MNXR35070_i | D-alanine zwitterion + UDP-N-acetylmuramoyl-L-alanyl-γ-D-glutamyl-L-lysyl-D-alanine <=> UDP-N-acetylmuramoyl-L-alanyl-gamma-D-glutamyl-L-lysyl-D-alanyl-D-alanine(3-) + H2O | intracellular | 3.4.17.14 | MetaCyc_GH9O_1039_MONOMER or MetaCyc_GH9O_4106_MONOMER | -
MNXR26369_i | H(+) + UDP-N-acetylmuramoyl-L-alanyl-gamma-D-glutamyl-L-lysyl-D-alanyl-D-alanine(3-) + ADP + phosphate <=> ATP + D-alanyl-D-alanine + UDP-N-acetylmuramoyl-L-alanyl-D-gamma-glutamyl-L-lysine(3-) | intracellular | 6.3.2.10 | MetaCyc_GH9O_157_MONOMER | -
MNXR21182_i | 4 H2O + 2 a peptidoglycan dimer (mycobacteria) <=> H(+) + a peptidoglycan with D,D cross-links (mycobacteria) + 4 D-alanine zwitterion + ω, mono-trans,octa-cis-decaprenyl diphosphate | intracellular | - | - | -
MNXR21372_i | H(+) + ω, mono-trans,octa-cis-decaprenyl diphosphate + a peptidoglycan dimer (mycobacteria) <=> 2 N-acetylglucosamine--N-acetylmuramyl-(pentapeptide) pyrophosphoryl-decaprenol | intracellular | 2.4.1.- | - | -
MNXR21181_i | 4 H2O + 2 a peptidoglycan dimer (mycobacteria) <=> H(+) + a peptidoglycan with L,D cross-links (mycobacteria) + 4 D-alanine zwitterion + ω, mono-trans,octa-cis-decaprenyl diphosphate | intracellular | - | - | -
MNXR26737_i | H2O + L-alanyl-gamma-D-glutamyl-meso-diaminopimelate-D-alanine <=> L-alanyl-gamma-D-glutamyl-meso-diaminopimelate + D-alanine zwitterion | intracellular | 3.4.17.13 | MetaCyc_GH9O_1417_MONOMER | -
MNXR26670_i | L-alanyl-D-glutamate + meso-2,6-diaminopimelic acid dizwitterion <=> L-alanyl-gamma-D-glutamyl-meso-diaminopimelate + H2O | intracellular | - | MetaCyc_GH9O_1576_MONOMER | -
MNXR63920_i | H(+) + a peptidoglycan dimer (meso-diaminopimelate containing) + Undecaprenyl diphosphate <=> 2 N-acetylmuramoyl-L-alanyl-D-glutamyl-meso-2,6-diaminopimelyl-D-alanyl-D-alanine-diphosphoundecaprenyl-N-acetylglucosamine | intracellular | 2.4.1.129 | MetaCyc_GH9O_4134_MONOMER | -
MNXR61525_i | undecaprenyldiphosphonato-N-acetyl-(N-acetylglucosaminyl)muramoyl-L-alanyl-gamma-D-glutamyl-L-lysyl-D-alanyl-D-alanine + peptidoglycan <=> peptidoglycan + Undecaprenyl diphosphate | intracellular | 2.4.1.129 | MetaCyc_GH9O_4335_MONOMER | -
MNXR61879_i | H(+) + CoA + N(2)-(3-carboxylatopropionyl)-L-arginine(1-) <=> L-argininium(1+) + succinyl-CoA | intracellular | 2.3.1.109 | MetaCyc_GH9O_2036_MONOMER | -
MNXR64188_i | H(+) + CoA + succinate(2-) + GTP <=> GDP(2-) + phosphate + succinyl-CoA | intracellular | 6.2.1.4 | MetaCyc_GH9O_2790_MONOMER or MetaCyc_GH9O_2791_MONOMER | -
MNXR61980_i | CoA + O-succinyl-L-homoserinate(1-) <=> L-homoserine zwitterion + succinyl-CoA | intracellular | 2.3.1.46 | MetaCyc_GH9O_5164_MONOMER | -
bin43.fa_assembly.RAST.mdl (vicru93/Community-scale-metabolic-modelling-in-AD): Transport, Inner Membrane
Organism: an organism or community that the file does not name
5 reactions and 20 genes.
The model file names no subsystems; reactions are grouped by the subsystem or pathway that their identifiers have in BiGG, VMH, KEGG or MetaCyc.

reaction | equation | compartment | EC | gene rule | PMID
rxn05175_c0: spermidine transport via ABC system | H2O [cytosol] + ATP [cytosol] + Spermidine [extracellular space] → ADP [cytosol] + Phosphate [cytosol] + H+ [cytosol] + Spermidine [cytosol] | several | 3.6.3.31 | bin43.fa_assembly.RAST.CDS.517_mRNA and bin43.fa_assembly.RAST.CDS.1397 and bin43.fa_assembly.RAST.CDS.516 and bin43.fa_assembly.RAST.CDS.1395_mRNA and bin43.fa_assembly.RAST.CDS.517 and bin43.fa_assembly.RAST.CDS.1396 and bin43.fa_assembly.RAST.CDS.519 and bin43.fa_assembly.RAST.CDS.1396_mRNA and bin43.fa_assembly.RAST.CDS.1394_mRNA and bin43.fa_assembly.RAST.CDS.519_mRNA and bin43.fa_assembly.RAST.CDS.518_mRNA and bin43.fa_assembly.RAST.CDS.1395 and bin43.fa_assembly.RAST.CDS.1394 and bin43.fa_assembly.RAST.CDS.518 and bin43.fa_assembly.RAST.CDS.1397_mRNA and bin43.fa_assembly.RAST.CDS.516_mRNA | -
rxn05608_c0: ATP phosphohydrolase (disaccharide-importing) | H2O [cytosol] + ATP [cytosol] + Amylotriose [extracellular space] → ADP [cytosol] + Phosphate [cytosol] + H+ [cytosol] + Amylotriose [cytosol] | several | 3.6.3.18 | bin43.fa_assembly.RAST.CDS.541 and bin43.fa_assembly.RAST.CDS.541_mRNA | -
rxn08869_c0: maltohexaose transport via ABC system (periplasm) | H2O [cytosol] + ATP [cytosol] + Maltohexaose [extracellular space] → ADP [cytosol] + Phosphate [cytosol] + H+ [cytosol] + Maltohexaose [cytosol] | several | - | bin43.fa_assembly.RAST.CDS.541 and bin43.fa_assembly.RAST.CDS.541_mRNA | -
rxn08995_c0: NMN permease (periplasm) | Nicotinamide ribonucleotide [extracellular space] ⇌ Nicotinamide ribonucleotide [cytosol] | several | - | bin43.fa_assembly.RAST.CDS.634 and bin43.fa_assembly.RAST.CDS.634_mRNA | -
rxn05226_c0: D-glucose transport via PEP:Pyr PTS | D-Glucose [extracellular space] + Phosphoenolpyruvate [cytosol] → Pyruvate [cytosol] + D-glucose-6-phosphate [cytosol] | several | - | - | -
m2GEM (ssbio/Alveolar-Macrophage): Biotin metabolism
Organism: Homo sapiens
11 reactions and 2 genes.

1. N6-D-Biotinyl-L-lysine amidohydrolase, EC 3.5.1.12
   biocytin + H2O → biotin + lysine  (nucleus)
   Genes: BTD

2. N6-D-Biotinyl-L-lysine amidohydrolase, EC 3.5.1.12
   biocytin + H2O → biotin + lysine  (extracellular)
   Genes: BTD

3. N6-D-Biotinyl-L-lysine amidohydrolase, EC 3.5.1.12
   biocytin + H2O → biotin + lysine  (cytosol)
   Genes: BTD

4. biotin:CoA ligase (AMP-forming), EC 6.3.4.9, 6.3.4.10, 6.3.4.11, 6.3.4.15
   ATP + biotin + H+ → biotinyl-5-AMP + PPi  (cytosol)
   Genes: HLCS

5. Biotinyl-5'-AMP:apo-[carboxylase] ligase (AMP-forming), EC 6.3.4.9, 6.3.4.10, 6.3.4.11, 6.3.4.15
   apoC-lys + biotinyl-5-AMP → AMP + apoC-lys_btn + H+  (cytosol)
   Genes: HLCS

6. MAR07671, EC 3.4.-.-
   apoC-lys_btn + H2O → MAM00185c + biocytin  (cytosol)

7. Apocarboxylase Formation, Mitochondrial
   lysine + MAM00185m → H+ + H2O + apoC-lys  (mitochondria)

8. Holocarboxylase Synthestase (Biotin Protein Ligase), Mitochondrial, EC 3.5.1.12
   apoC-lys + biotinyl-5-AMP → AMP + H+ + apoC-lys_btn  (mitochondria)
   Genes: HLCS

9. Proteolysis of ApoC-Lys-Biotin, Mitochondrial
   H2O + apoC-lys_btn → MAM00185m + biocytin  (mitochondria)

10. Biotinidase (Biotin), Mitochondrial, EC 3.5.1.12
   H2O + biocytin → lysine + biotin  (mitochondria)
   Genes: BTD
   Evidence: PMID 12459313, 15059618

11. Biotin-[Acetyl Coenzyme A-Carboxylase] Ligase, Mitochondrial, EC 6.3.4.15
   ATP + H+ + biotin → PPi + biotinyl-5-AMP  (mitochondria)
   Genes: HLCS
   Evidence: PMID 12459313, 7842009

####################

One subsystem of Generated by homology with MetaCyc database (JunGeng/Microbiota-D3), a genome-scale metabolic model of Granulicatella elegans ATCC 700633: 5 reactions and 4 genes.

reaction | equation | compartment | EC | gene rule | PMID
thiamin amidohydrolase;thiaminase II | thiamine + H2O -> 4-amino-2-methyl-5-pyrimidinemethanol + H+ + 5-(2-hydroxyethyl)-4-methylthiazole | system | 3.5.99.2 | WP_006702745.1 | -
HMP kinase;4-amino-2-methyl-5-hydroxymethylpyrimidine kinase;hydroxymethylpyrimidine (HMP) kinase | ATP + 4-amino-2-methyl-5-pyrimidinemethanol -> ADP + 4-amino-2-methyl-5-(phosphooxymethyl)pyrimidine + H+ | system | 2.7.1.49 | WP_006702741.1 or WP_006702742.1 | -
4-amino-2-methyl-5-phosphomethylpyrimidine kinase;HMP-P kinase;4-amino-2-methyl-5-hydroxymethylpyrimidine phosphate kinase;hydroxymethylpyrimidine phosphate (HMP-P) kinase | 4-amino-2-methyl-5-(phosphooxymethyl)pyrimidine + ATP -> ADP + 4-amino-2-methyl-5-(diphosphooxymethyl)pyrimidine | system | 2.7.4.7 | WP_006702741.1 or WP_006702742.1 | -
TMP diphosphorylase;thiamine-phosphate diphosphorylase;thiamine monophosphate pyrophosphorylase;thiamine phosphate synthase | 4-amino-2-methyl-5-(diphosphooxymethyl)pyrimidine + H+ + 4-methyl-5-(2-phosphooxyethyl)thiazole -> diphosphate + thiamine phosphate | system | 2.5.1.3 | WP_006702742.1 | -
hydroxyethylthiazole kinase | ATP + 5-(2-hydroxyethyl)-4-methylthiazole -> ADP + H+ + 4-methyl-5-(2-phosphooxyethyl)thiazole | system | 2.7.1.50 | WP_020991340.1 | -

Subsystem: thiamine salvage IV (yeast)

####################

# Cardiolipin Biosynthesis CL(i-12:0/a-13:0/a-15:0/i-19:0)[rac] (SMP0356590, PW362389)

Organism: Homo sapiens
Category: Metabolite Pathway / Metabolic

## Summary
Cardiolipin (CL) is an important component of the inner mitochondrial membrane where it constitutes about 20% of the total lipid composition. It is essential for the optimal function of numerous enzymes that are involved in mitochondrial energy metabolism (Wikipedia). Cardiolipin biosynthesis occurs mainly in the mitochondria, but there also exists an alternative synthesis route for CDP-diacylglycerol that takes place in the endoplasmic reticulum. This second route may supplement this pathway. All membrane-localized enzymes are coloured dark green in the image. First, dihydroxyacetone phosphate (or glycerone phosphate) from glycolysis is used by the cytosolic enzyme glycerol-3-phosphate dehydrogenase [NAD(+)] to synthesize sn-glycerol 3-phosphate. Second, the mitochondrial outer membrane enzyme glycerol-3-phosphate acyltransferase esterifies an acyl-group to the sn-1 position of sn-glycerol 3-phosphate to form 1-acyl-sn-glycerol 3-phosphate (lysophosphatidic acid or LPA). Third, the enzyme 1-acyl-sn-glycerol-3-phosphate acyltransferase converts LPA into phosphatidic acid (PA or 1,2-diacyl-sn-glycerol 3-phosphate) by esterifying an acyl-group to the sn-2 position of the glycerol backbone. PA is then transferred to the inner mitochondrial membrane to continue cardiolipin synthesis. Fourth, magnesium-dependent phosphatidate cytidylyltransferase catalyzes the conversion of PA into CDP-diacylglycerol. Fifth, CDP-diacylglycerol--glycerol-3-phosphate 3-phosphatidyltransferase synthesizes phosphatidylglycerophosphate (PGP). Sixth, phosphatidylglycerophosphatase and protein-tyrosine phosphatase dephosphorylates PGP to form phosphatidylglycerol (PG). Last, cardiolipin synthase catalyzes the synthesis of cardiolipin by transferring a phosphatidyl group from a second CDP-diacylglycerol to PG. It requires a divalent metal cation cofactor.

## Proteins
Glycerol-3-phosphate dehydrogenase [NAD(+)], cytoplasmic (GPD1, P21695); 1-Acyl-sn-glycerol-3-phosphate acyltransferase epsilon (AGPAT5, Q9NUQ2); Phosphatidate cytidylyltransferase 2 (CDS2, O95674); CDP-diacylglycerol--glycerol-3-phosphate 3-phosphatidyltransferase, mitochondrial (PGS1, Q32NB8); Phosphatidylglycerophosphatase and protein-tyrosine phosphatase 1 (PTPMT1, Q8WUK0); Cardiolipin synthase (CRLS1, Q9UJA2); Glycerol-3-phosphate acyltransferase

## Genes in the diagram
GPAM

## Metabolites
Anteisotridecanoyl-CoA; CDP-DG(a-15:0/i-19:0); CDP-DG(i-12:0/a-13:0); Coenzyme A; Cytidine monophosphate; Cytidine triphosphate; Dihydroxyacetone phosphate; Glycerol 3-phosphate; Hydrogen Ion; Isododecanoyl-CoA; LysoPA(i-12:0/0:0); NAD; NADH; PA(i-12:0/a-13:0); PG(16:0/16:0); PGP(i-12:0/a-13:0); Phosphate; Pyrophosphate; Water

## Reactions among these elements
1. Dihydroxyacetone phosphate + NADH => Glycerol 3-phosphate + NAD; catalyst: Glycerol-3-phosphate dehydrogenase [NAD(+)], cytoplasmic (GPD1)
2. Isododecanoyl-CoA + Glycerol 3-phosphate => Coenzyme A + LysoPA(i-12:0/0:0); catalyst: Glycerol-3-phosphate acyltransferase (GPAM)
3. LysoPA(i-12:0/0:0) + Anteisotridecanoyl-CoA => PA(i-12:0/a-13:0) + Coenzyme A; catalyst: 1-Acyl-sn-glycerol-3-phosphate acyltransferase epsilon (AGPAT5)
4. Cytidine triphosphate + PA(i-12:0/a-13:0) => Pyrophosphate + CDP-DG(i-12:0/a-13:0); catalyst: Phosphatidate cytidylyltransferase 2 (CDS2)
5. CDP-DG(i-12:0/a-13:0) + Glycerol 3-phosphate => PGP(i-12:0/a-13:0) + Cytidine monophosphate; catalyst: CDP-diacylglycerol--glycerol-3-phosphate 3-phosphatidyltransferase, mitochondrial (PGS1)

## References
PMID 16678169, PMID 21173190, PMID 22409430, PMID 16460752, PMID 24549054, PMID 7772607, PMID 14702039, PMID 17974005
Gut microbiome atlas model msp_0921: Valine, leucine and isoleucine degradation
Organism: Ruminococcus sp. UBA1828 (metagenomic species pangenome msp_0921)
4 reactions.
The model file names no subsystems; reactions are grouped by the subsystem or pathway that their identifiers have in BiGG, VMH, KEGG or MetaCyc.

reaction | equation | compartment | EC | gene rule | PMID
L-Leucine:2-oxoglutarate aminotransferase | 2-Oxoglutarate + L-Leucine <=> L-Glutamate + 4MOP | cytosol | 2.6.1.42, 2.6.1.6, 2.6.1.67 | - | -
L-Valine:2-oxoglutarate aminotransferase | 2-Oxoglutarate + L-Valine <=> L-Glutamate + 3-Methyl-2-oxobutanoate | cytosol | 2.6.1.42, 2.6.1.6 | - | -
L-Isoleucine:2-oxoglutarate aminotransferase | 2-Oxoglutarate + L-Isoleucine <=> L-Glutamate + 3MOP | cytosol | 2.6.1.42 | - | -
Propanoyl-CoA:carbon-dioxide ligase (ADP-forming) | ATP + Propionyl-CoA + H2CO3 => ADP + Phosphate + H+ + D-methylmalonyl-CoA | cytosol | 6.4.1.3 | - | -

####################

## EXERCISE BRIEF
Nothing but a number is expected: the tally of lines in the records that include the word "methylthiazole".

## ANSWER SECTION
2